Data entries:
+++++
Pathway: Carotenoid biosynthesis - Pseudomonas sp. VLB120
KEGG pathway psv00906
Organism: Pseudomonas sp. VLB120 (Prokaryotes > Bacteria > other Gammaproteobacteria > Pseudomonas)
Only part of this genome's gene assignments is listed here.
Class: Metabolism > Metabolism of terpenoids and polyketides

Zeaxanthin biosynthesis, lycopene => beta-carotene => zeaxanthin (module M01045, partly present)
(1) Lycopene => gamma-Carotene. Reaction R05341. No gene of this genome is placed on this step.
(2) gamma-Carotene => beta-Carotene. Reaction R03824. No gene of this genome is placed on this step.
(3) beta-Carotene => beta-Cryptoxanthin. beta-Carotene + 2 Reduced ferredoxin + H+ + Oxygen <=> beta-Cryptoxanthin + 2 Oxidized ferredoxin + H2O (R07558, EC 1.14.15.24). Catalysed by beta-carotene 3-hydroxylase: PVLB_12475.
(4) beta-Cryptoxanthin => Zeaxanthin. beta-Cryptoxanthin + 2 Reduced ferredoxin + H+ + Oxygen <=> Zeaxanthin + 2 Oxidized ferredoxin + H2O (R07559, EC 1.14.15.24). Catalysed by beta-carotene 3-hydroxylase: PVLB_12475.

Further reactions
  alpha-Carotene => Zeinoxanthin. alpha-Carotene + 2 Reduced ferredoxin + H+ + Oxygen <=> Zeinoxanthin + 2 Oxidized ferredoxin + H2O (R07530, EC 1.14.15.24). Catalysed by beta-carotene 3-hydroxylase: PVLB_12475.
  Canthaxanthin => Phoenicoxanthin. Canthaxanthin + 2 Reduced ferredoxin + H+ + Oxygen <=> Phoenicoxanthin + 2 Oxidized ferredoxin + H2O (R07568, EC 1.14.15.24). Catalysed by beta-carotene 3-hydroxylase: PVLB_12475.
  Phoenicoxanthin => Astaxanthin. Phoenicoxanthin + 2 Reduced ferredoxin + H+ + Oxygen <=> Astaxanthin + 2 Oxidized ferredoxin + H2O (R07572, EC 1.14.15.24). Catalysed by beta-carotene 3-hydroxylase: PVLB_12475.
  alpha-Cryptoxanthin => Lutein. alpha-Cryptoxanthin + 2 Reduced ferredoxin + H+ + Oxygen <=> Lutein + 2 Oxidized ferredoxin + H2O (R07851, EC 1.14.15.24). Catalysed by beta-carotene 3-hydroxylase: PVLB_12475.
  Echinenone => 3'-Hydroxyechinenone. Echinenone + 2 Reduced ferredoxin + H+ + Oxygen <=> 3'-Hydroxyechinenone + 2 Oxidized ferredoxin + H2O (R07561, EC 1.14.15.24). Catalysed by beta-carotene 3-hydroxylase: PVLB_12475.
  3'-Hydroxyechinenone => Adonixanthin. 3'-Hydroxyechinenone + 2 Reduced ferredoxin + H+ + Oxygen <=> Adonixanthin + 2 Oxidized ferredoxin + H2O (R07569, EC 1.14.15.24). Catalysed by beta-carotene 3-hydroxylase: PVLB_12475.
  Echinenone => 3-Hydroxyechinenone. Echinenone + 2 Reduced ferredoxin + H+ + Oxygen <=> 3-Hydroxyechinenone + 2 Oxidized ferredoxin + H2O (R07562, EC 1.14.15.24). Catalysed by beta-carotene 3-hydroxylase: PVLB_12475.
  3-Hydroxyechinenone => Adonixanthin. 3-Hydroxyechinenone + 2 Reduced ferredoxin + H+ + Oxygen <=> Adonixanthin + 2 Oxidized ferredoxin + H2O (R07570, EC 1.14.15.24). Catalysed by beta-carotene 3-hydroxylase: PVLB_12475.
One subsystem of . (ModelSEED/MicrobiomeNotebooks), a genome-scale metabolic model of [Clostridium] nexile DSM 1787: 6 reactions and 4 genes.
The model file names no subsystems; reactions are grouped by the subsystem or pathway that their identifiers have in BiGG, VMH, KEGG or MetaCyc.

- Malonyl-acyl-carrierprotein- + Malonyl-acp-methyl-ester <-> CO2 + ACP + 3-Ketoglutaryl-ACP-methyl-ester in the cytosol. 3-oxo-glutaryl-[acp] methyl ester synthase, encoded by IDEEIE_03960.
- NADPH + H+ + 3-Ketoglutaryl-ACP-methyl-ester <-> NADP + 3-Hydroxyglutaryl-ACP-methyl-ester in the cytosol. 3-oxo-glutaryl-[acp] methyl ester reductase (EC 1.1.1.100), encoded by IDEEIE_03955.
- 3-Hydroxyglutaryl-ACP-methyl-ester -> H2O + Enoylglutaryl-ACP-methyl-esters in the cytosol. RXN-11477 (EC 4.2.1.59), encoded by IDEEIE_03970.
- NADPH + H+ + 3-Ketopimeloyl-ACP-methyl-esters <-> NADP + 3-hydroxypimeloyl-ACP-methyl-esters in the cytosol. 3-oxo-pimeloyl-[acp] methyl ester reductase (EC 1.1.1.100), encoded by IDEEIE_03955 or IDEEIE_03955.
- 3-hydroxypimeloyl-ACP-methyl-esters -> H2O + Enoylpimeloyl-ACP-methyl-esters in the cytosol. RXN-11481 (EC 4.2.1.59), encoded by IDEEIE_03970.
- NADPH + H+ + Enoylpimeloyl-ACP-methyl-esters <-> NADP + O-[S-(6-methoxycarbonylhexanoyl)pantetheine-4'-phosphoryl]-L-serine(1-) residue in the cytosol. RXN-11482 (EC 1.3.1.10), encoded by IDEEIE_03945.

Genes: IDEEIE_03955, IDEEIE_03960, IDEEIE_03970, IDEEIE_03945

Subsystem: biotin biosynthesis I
+++++
Your reply should consist solely of the number of lines above that contain the word "KEGG".

2